Data supplied:
GO term: negative regulation of apoptotic process (part 2 of 2)
Species: Mus musculus
Database: Gene Ontology annotations
Description: Any process that stops, prevents, or reduces the frequency, rate or extent of cell death by apoptotic process.
Identifier: GO:0043066
Synonyms: anti-apoptosis; down regulation of apoptosis; down-regulation of apoptosis; downregulation of apoptosis
Parent terms: is a regulation of apoptotic process; is a negative regulation of programmed cell death
Regulates: negatively regulates apoptotic process
Child terms with annotated genes: negative regulation of muscle cell apoptotic process (74); negative regulation of myeloid cell apoptotic process (20); negative regulation of glial cell apoptotic process (12); negative regulation of neuron apoptotic process (228); negative regulation of apoptotic process in bone marrow cell (6); negative regulation of execution phase of apoptosis (8); negative regulation of compound eye retinal cell apoptotic process (1); negative regulation of epithelial cell apoptotic process (30); negative regulation of apoptotic process involved in development (6); negative regulation of leukocyte apoptotic process (74); negative regulation of fibroblast apoptotic process (9); negative regulation of endothelial cell apoptotic process (33); negative regulation of anoikis (15); negative regulation of mesenchymal cell apoptotic process (11); negative regulation of apoptotic signaling pathway (253)
Aspect: biological process
Further genes annotated only to more specific terms: 419
Evidence codes: IBA biological aspect of ancestor; IDA direct assay; IEA electronic annotation; IGI genetic interaction; IMP mutant phenotype; ISO sequence orthology; ISS sequence or structural similarity; NAS non-traceable author statement; RCA reviewed computational analysis; TAS traceable author statement

Genes annotated directly, continued:
- Nr2e1 (nuclear receptor subfamily 2, group E, member 1): acts upstream of or within, IMP (negatively regulates apoptotic process) PMID:16702404
- Nr4a3: acts upstream of or within, IMP (negatively regulates apoptotic process) PMID:19153266
- Osr1: involved in, IMP PMID:16790474
- Palb2: acts upstream of or within, IMP (negatively regulates apoptotic process) PMID:21404276
- Pax2: involved in, IMP PMID:10980123; IMP PMID:17164400; ISS; ISO
- Pcnt: acts upstream of or within, IMP PMID:20096683
- Pdcd1: acts upstream of or within, IMP (occurs in Tr1 cell; negatively regulates apoptotic process) PMID:23636058
- Pdpn: involved in, IMP PMID:25347465
- Phip: involved in, IDA PMID:17636024; IEA
- Pik3r1: acts upstream of or within, IDA PMID:15192701 | involved in, IEA; ISO
- Pim1: involved in, IEA; IBA; ISO
- Pim2: acts upstream of or within, IDA PMID:12869584; IMP (occurs in chondrocyte; negatively regulates apoptotic process) PMID:17476689 | involved in, IBA; IEA; ISO
- Pim3: involved in, IEA; ISS; IBA; ISO
- Plac8: acts upstream of or within, IDA PMID:12407160; IGI with Plscr1 PMID:12407160
- Plk2: acts upstream of or within, IMP PMID:12897130 | involved in, IMP PMID:12897130
- Pou3f3: involved in, IMP PMID:12925600
- Pou4f1: acts upstream of, IGI with UniProtKB:O15350 PMID:18421303 | involved in, IGI with UniProtKB:P04637 PMID:12203124; IGI with UniProtKB:P04637 PMID:12433990
- Prap1: involved in, IMP PMID:32629119; ISS; ISO
- Prdm9: involved in, IMP PMID:27932493
- Prelid1: involved in, IMP PMID:21364629; IEA; ISO
- Prkaa1: involved in, IMP PMID:18439900
- Prkaa2: involved in, IMP PMID:18439900
- Prnp: acts upstream of or within, IGI with Bax PMID:15753097 | involved in, ISO; IEA
- Proc: involved in, NAS PMID:14980205; ISS; ISO
- Prop1: acts upstream of or within, IMP (negatively regulates apoptotic process) PMID:16556738
- Prr5: involved in, NAS PMID:22500797
- Psen1: acts upstream of or within, IDA PMID:15192701 | involved in, ISO; IEA
- Psmg2: acts upstream of or within, IDA PMID:12147697
- Pten: involved in, IMP PMID:10339565; ISO
- Ptgfr (prostaglandin F receptor): acts upstream of or within, IMP PMID:12606450
- Ptgs2: involved in, IMP PMID:21716255
- Ptk2b: involved in, IMP PMID:19880522; IEA; ISO
- Rara: acts upstream of or within, IGI with Rarb (part of outflow tract morphogenesis; occurs in cardiac mesenchymal cell) PMID:9659935 | involved in, IEA
- Rarb: acts upstream of or within, IGI with Rara (part of outflow tract morphogenesis; occurs in cardiac mesenchymal cell) PMID:9659935; IGI with Rarg (part of retina layer formation) PMID:8681798 | involved in, IEA
- Rarg (retinoic acid receptor, gamma): involved in, IEA | acts upstream of or within, IGI with Rarb (part of retina layer formation) PMID:8681798
- Rb1cc1: acts upstream of or within, IMP (negatively regulates apoptotic process) PMID:17015619
- Rela: involved in, IDA PMID:22244329; ISO; IEA
- Rhbdd1: involved in, IMP PMID:19358743; IBA; IEA; ISO
- Rictor: involved in, NAS PMID:22500797
- Ripk1: involved in, IMP PMID:24813849; IMP PMID:24813850; IMP PMID:27819682; IMP PMID:30185824
- Rnf7: acts upstream of or within, IDA PMID:10082581
- Rps6: acts upstream of or within, IMP PMID:17000767
- Rps6kb1: involved in, IMP PMID:11493700; ISS; IEA; ISO
- Scx: involved in, IMP PMID:10477299
- Serpinb9: acts upstream of or within, IDA PMID:15454490 | involved in, ISO
- Sfrp2: acts upstream of or within, IDA (negatively regulates cysteine-type endopeptidase activity) PMID:17251350
- Sh3rf2: involved in, ISS; IBA; ISO; IEA
- Shh: acts upstream of or within, IGI with Gli2 PMID:19029980; IMP PMID:9731532 | involved in, IDA PMID:11044396; ISO
- Sin3a: acts upstream of or within, IMP PMID:15998811
- Six1: involved in, IMP PMID:15788460; IMP PMID:19027001
- Six4: involved in, IMP PMID:15788460
- Slc40a1: acts upstream of or within, IMP (negatively regulates apoptotic process) PMID:15342464
- Smarca4 (SWI/SNF related, matrix associated, actin dependent regulator of chromatin, subfamily a, member 4): acts upstream of or within, IMP PMID:23319608
- Smo: acts upstream of or within, IMP (negatively regulates apoptotic process) PMID:16571630 | involved in, IEA
- Snai2: acts upstream of or within, IGI with Bcl2 (negatively regulates apoptotic process) PMID:16286009; IGI with Trp53 (negatively regulates apoptotic process) PMID:16286009
- Sod1: acts upstream of or within, IDA PMID:12223545; IMP (negatively regulates apoptotic process) PMID:16036348 | involved in, ISO; IEA
- Sox10: involved in, IMP PMID:15572147; IEA
- Sox8: involved in, IMP PMID:15572147; IEA
- Sox9 (SRY (sex determining region Y)-box 9): acts upstream of or within, IMP (negatively regulates apoptotic process) PMID:16085486; IMP (negatively regulates apoptotic process) PMID:17267606 | involved in, IEA
- Sphk1 (sphingosine kinase 1): acts upstream of or within, ISO | involved in, IDA PMID:16118219; IBA; ISO
- Spp1: involved in, NAS PMID:12183442
- Spry2: involved in, IMP PMID:18070883; IEA; ISO
- Stat5a: acts upstream of or within, IGI with Stat5b (negatively regulates apoptotic process) PMID:10652277
- Stat5b: acts upstream of or within, IGI with Stat5a (negatively regulates apoptotic process) PMID:10652277
- Stil: acts upstream of or within, IMP (negatively regulates apoptotic process) PMID:10385121
- Stk40: acts upstream of or within, IMP PMID:23293024
- Sycp2 (synaptonemal complex protein 2): acts upstream of or within, IMP (negatively regulates apoptotic process) PMID:16717126
- Tax1bp1: involved in, IBA; ISO; IEA
- Tcf7 (transcription factor 7, T cell specific): involved in, IDA PMID:12235125
- Tek: acts upstream of or within, IGI with Angpt1 PMID:19409199 | involved in, IEA
- Tex11: acts upstream of or within, IMP (negatively regulates apoptotic process) PMID:18316482
- Tfap2a: involved in, ISS; IBA; ISO
- Tfap2b: acts upstream of negative effect, IMP PMID:17525748 | involved in, IBA
- Tgfbr1: acts upstream of or within, IMP (negatively regulates apoptotic process) PMID:16806156; IMP (negatively regulates apoptotic process) PMID:17078885
- Tmf1: acts upstream of or within, IMP (negatively regulates apoptotic process) PMID:23000399
- Traf2: involved in, NAS PMID:9692890
- Trem2: involved in, IMP PMID:28592261
- Trp53: acts upstream of or within, IMP (negatively regulates apoptotic process) PMID:17912366; IMP PMID:8183579 | involved in, ISO; IEA
- Tsc22d1: involved in, IBA | acts upstream of or within, IDA PMID:19745830
- Twist1: acts upstream of or within, IMP PMID:12175489 | involved in, ISO
- Ube2b: acts upstream of or within, IMP (negatively regulates apoptotic process) PMID:12556476
- Vegfa: acts upstream of or within, IMP (negatively regulates apoptotic process) PMID:15073147 | involved in, ISS; IEA; ISO
- Wnt7a (WNT family member 7A): acts upstream of or within, IMP (negatively regulates apoptotic process) PMID:15070830
- Wt1: involved in, IMP PMID:10101119; IBA; ISO
- Xbp1: involved in, IMP PMID:10652269; IEA
- Xiap: acts upstream of or within, IDA PMID:12153481 | involved in, IBA; ISO; IEA
- Ybx3: acts upstream of or within, IMP (negatively regulates apoptotic process) PMID:16954378
- Ywhah: involved in, NAS PMID:12176032
- Zfp830: involved in, IMP PMID:21191184; IMP PMID:23213458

Requirement:
Copy out word for word each line of the listing, from the very first line down to the line containing "Regulates: negatively regulates", and stop after that line.

Reply to the task:
GO term: negative regulation of apoptotic process (part 2 of 2)
Species: Mus musculus
Database: Gene Ontology annotations
Description: Any process that stops, prevents, or reduces the frequency, rate or extent of cell death by apoptotic process.
Identifier: GO:0043066
Synonyms: anti-apoptosis; down regulation of apoptosis; down-regulation of apoptosis; downregulation of apoptosis
Parent terms: is a regulation of apoptotic process; is a negative regulation of programmed cell death
Regulates: negatively regulates apoptotic process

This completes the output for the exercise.